Posted: 26 Dec 2010 05:04 AM PST

MOSCOW (Reuters) - Russian oil tycoon Mikhail Khodorkovsky is likely to stay in jail until at least 2012, his wife said on Sunday, suggesting she expects him to be found guilty of more crimes.

Once Russia's richest man and head of its former biggest oil producer, now defunct Yukos, Khodorkovsky is nearing the end of an eight-year sentence imposed in a fraud and tax evasion trial that shaped Vladimir Putin's 2000-2008 presidency.

File photo of Inna (L) the wife of oil tycoon Mikhail Khodorkovsky arriving at a Moscow court, May 30, 2005. Russian oil tycoon Mikhail Khodorkovsky is likely to stay in jail until at least 2012, his wife said on Sunday, suggesting she expects him to be found guilty of more crimes. (REUTERS/Alexander Natruskin/Files)

According to the current sentence, he would be due to leave prison in 2011 but Russian authorities launched a fresh case against him and, on Monday, a judge in Moscow will start reading a new verdict.

Prosecutors say he stole $27 billion in oil from Yukos subsidiaries through pricing schemes and want him sentenced to six more years in prison. His lawyers dismiss the charges as an absurd, politically motivated pretext to keep him behind bars.

The verdict and the sentence, which many suspect will be decided in the Kremlin, will be widely seen a sign of whether President Dmitry Medvedev has the will -- and the clout -- to free a man whose imprisonment is a symbol of Putin's rule.

Khodorkovsky's wife Inna told Russia's Snob magazine, owned by Russian tycoon Mikhail Prokhorov, that she was sure her husband will remain in prison until at least 2012.

"My husband will stay in prison till 2012, that's for sure. And who knows what will happen after that?
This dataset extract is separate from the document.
2-stage microfermentation protocols
2-Stage microfermentations. Shuai Li, et al. Metab Eng Commun. 2024 Jun;18(NA). PMC11043886, F1

An overview of the 2-stage microfermentation protocols. a) An overview of the 2-stage autoinduction microfermentation protocol. (i) Overnight (16 h) cultures in LB (Lennox formulation) are used to (ii) inoculate a new microtiter plate containing rich Autoinduction Broth at 1% v/v (AB or AB2). (iii) A time course of the autoinduction culture. Cells (biomass) grow and consume phosphate, which is depleted upon entry into stationary phase. Upon phosphate depletion, low phosphate inducible promoters are activated leading to expression of a target protein or metabolic pathway of interest, which in turn leads to accumulation of the target protein or metabolite. (v) After production cells or supernatants are harvested by centrifugation. b) An overview of the 2-stage wash microfermentation protocol. (i) Again overnight (16 h) cultures in LB (Lennox formulation) are used to (ii) inoculate a new microtiter plate, in this case containing SM10++ media. SM10++ is a minimal media supplemented with yeast extract and casamino acids in order to reduce the lag of cell growth in LB. (iii) A time course of the SM10 ++ culture. Cells (biomass) grow and consume phosphate, which is not depleted. (iv) Cells are grown to mid-exponential phase (OD600nm 5–10), which usually takes ∼ 16 h. (v) Cells are harvested by centrifugation washed with SM10 No phosphate media to remove phosphate and normalized to a target optical density (usually OD600nm ∼ 1), which begins the phosphate depleted production phase. (vi) A time course of the SM10 No phosphate culture. Cells usually undergo ∼1 doubling, coincident with induction of low phosphate inducible promoters leading to expression of a target protein or metabolic pathway of interest, which in turn leads to accumulation of the target protein or metabolite. (v) After production cells or supernatants are harvested by centrifugation

Possible Homo sapiens genes, matched automatically to the figure's text: FBLIM1, GOPC, ATN1, HARS1, SRSF5, HGS, APP, SUCLA2, WASH6P, WASHC1, COX8A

No one," Inna Khodorkovsky said in the Internet version of the edition, which appeared online on Sunday.

Both Prime Minister Putin and Medvedev say they will decide together who will run for president in 2012 as the Kremlin's shoo-in candidate, but many Russians suspect it will be Putin.

Earlier this month Putin told Russians during a televised address that Khodorkovsky belonged in prison, prompting protests from his lawyers.
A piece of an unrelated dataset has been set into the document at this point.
Double role of IL-6 in the pathogenesis of atherosclerosis
Cytokines are the Basis of the Development and Suppression of Inflammation in Atherosclerosis. Alexander V. Blagov, et al. Rev Cardiovasc Med. 2025 Mar;26(3). PMC11951496, F1

Double role of IL-6 in the pathogenesis of atherosclerosis. Yellow rectangles show mediators of the molecular pathway of initiation of atherosclerosis synthesis, the stages between them are connected by brown lines. Pink rectangles designate the atherogenic pro-inflammatory pathway triggered by IL-6, further stages are connected by red lines, the dark burgundy line designate a stronger signaling pathway relative to the weaker pale pink one. Green rectangles designate the atheroprotective anti-inflammatory pathway triggered by IL-6, further stages are connected by green lines. Crosses designate inhibition of this molecular pathway. TNF-α, tumor necrosis factor alfa; IL, interleukin; NLRP3, NOD-like receptor protein 3; MAPK, mitogen-activated protein kinase; TIMP, matrix metalloproteinase; gp130, glycoprotein 130; Nf-κB, nuclear factor-κB; sIL-6R, soluble IL-6 receptor; mbIL-6R, membrane-bound IL-6 receptor; MyD88, myeloid differentiation primary response gene 88; TLR, toll-like receptors; oxLDL, oxidized low density lipoprotein; JAK, Janus kinase; ERK, extracellular signal-regulated kinase; STAT, signal transducer and activator of transcription; SOCS, suppressor of cytokine signaling

Automatic matches of the figure's words to Homo sapiens gene names (unchecked): NLRP3, MYD88, TLR2, TLR4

But Medvedev seemed to take Putin to task for his tough treatment of the former tycoon, saying it was wrong for any official to express his stance on the case before the verdict is announced.

Khodorkovsky has repeatedly stressed his innocence and says all the charges were cooked up by highly placed officials who wanted him in jail so they could carve up his multi-billion dollar business empire.